Ich habe mich zusammen mit Margot zu diesem Schritt entschlossen, weil er uns unausweichlich erschien. Mittlerweile liegt eine Klage beim Berliner Verfassungsgericht vor, wegen »Rechtsbeugung« (was soll das sein?) und »Strafvereitelung im Amt«. Die westdeutsche Justiz lässt nichts unversucht, um unser politisches Erbe mit übler Hetze in den Schmutz zu ziehen. Die Massenmedien des Gegners hatten ihre sogenannten Journalisten sogar bis in unseren Garten geschickt. Ich wurde belauscht und überwacht und konnte mich nicht frei bewegen. Nein, so kann kein Mensch leben wollen.
Margot hat mich gebeten, meine Gedanken in diesem Tagebuch niederzuschreiben. Diesem Wunsch will ich gerne entsprechen, denn natürlich soll die Nachwelt die unwiderlegbare Wahrheit erfahren. Außerdem bleibe ich auf diese Weise geistig in Form, solange ich hier, am anderen Ende der Welt, zum Nichtstun verdammt bin.
Deutsche Kommunisten haben schon einmal in der Geschichte den Weg ins Exil gewählt, um später siegreich in die Heimat zurückzukehren – als »Gruppe Ulbricht«, die nach dem Sieg der Roten Armee über das faschistische Deutschland einen sozialistischen Staat auf deutschem Boden gründete. Und so wie der Hitlerfaschismus untergegangen ist, geht auch die kapitalistische BRD ihrem Ende entgegen. Es ist einzig und allein eine Frage der Zeit!
Margot und ich warten nun auf das Staatsbegräbnis.
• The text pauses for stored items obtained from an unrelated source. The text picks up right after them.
Low copy number (678):
ASPHD2, IQUB, TNFAIP3, TRPS1, DNAAF11, CT55, CYBB, ADCY5, XK, HGD, RGS21, LRRC72, PVT1, LINC00856, SLC41A3, FAM86JP, MIR548I1, PPIF, PLAC9, TMEM254, MUC13, MBL1P, HPS4, SRRD, MIR548J,
TFIP11, PICK1, ALG1L1P, ROPN1B, SYS1-DBNDD2, DBNDD2, CCDC14, ROPN1, MIR5002, HSPBAP1, SLC49A4, LOC100129550, PARP14, DTX3L, CD86, FAM162A, KPNA1, WDR5B, PARP15, MIX23, GOLGB1, IQCB1, CSTA, MIR2355, UMPS,
PDIA5, MIR1204, ZNF148, MIR5092, CRYBB1, CRYBA4, SNX4, SEZ6L, N4BP1, GYG2, CCDC178, CARD8, HEG1, OSBPL11, DYDC1, DYDC2, MYLK-AS1, CD200R1L, GTPBP8, RMP64, CCDC80, CD200R1, SLC35A5, BTLA, SLC15A2,
SFTPA2, ILDR1, DRD3, ZNF80, QTRT2, CFAP44-AS1, KALRN, NECTIN3-AS1, ZBED2, C3orf52, TAGLN3, MIR567, GCSAM, SLC9C1, TMPRSS7, CD200, MIR4446, SPICE1, SIDT1, USF3, NAA50, ATP6V1A, MYLK3, VPS35, ORC6,
HDIP1, RALYL, RABL3, PARP9, EAF2, CASR, ARGFX, HCLS1, ITGB5, ZMIZ1-AS1, LINC01013, GARIN1A, KCP, ATP6V1F, LOC100130705, MIR183, MIR182, MIR96, MEST, RNA5SP244, CPA1, MIR335, MESTIT1, CEP41, UBE2H,
SMKR1, KLF14, IRF5, CCDC136, OPN1SW, CALU, TSGA13, CPA5, NRF1, COPG2, MIR29A, MIR29B1, BOC, SMO, TSPAN33, LOC407835, TNPO3, TPI1P2, ABCC11, SIAH1, LOC100507577, PRXL2A, ABCC12, C16orf78, CBLN1,
GPC5, LINC00857, TSPAN14, LOC642361, MIAT, STRIP2, CPA2, SSMEM1, KLHDC10, TMEM209, SH2D4B, LONP2, MIR4796, MIR568, TIGIT, NECTIN3, AHCYL2, CD96, PHLDB2, PLCXD2, ABHD10, GPT2, STXBP5L, MIR198, LRRC58,
NDUFB4, CFAP91, NR1I2, COX17, TEX55, B4GALT4, UPK1B, EPM2A, IMPDH1, RBM28, PRRT4, MGC27345, HILPDA, ZDHHC23, CCDC191, ANKRD26P1, MIR3155A, MIR3155B, FLNC, SLC12A8, SHCBP1, FAM228B, LANCL3, SFTPD, SEMA5A,
RBM17, LEP, SLC10A7, CYLD, FBXO30, SALL1, CPA4, ZC3HC1, ZPBP, ATP8B4, ZBTB20-AS1, FSCN3, GCC1, PAX4, ARF5, MIR129-1, MIR593, ZNF800, MIR592, LRRC4, SND1-IT1, TMEM254-AS1, POPDC2, GPR156, IGSF11-AS1,
SMR3A, MAT1A, MYLK, LOC100507557, NOD2, CNEP1R1, HEATR3, ADCY7, SNX20, BRD7, LINC00919, ATG3, LOC154872, GTF2E1, CFAP44, GRK3, GSK3B, LOC399715, POLQ, FSTL1, TMEM39A, POGLUT1, CD80, ADPRH, TIMMDC1,
IGSF11, SMR3B, BEND3P3, TPST2, ZCCHC24, LINC02911, GCNT7, FAM209A, FAM209B, RTF2, AURKA, CASS4, CSTF1, MIMS2, POT1, GRAMD1C, SND1, TFAP2C, SPO11, MTRNR2L3, PLA1A, RAP1GDS1, GRM1, TOX3, PLEKHG1,
RBM38, HACD2, GARIN1B, KLHL13, EPHA5, TENT4B, FRG2, MAP3K13, GPR37, IL2RA, MYLK2, TPX2, ARHGAP31, MIR3193, ID1, COX4I2, BCL2L1, HM13-AS1, CD300LB, RAE1, NOX4, LINC00028, MCTS2, DUSP15, HM13,
FOXS1, NKD1, HCK, MC3R, ZNF423, MIR4325, BMP7, REM1, DEFB124, DEFB123, COMMD7, FBXO40, CASC16, CCM2L, SEC22A, DEFB119, DEFB122, DEFB121, MYO18B, TM9SF4, POFUT1, TSPYL3, PLAGL2, XKR7, UTRN,
MAPRE1, LOC100288974, KLF7, SHPRH, PDRG1, TTLL9, TMPRSS4, DEFB118, PPFIA2, SEMA5B, DEFB116, CBLN4, BPIFB2, DEFB115, BPIFA4P, BPIFA2, BPIFB6, C20orf203, BPIFB3, BPIFA1, BPIFB1, MIR548O2, ROMO1, NFS1, ANXA11,
TMCC1, CHD9, RBM39, ACOT11, ASXL1, KIF3B, C20orf173, DNMT3B, LOC149950, RBM12, CCT3, GSDMC, CIMIP1, FAM13A, SNTA1, CDK5RAP1, ZNF341, PXMP4, SPAG4, CPNE1, ERGIC3, CEP250, GDF5, BPIFA3, SUN5,
SACK1C, BPIFB4, NORAD, CHMP4B, ZBP1, PPP4R1L, FRG1, ACTL10, E2F1, C20orf144, NECAB3, MMP24, EIF6, ZMIZ1, PTPRT, SCAND1, SFTPA1, EIF2S2, MIR4755, RALY, ASIP, AHCY, MIR4532, PMEPA1, PCK1,
MIR548G, CTCFL, UQCC1, MAP1LC3A, TP53INP2, MIR644A, DYNLRB1, PIGU, NCOA6, CBFA2T2, PHF20, SMIM35, MLLT10P1, NBEA, NOL4L, PROCR, EDEM2, TRPC4AP, HMGB3P1, ACSS2, MIR499B, MYH7B, GSS, MIR499A, CNBD2,
AAR2, EPB41L1, SUGCT, NPEPL1, STX16-NPEPL1, STX16, RAB22A, SALL4, ZFP64, ITCH, FRG1BP, APCDD1L, LOC389247, ING2, CFAP97, SUMO1P1, FER1L4, ZNF217, CLDN24, CLDN22, MIR3194, WWC2, LINC00226, DPM1, TRAPPC11,
KCNG1, RWDD4, MOCS3, MIR645, CDKN2AIP, VAPB, SPATA2, BCAS4, CEBPB, RIPOR3, PARD6B, TRERNA1, PEDS1-UBE2V1, UBE2V1, PEDS1, LRP2BP, ANKRD37, SLC25A4, PFDN4, CASP3, PHKB, HSP90AA4P, CRHR1, MYL9, RAB5IF,
RNF114, TGIF2-RAB5IF, SLA2, TGIF2, OSER1, LINC01093, SLED1, CFAP96, UFSP2, CCDC110, ADNP, FAM30A, ZFAS1, SNORD12B, SNORD12C, SNORD12, LOC728175, DSN1, SLC9A8, DHRS4L2, APCDD1L-DT, LOC731424, MIR3945, PDLIM3, ARFGEF2,
SNX25, CENPU, FGF19, LTO1, CCND1, ITFG1, ZNFX1, KCNB1, LRRC17, NDRG3, DDX27, ATP9A, JPH2, STOX2, DLGAP4, LINC00494, MYEOV, HELT, DOK5, CSE1L, CYP24A1, PRIMPOL, B4GALT5, L3MBTL1, SRSF6,
MYBL2, MTHFD1L, FGF4, MALT1, KCNK15, CCN5, KLKB1, MIR3646, TTPAL, MTCL2, FBXL13, FLJ38576, ARSH, CYP4V2, IFT52, GTSF1L, PTPN1, SNAI1, TOX2, CHL1, PREX1, LINC01260, FGF3, PKIG, SERINC3,
STAU1, LRRN3, TTI1, GDAP1L1, FITM2, TLR3, MTNR1A, R3HDML, NFATC2, CDC16, UPF3A, PTGIS, ARSD, ARSL, MRGPRF, LOC389906, LOC100287792, TLDC2, ZFP42, RIMS4, MIR1257, RPRD1B, NCOA3, LOC100131496, F11,
TGM2, BPI, PIK3CB, ACSL1, MROH8, MRGPRD, LINC01546, MXRA5, VSTM2L, LINC00489, SAMHD1, TPCN2, TRIML2, CEP70, MIR3616, GUSBP1, MIR548K, KIAA1755, MIR651, FADD, CRYBB2P1, TSHZ2, FAIM, CHAMP1, CD99P1,
LINC00102, CD99, LOC339975, ZMYND8, ZBTB20, RPN2, BLCAP, NNAT, GHRH, MANBAL, TP53RK, SLC2A10, MIR548AQ, PPFIA1, CTNNBL1, F11-AS1, IRF2, TRIML1, ADA, CTTN, WFDC12, WFDC5, KCNS1, STK4, YWHAB,
PI3, SEMG2, IGHMBP2, HNF4A, ZBED1, DHRSX, ADIG, SLPI, RBPJL, TP53TG5, SDC4, SYS1, PLSCR2, PLSCR4, SLC35H1, MKRN7P, ELMO2, OCSTAMP, ZNF663P, ZNF334, SLC12A5, CDH22, PLSCR5, CD40, NCOA5,
SRC, ZIC4, ZIC1, ANO1, SULF2, SNORA71E, SNORA71A, SNORA71C, SNORA71B, SNORA60, SNHG11, SNHG17, SNORA71D, RALGAPB, STK4-DT, PABPC1L, SEMG1, PPP2R3B, LINC00685, PLCXD1, GTPBP6, MRPL21, LBP, ASMT, AKAP17A,
MATN4, UBE2C, TNNC2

Wollen wir hoffen, dass alles gutgeht. Der nette Herr, der uns freundlicherweise seinen Leichnam zur Verfügung gestellt hat, sieht mir leider in keiner Weise ähnlich. Hatten wir überhaupt mit ihm geklärt, wie er bezahlt wird? Ich hoffe, seine Familie verlangt kein Westgeld.
2. Juni Nur einen Tag nach meinem Tod hat ein westdeutscher Journalist Margot vor unserem Haus aufgelauert. Sie kam gerade von einem Blumengeschäft und hatte eine Vase in der Hand. Der junge Mann stellte sich ihr in den Weg und fragte, was sie denn da gekauft habe. Margot wurde wütend und rief, die Urne ihres Mannes sei nicht mal unter der Erde, da stünden sie schon wieder wie die Hyänen vor ihrer Haustür. Der Mann machte ein Foto und verschwand. Heute berichtet ein unsägliches Klatschblatt: »Margot Honecker bewahrt Asche ihres Mannes zu Hause auf«, wie sie mir soeben berichtet.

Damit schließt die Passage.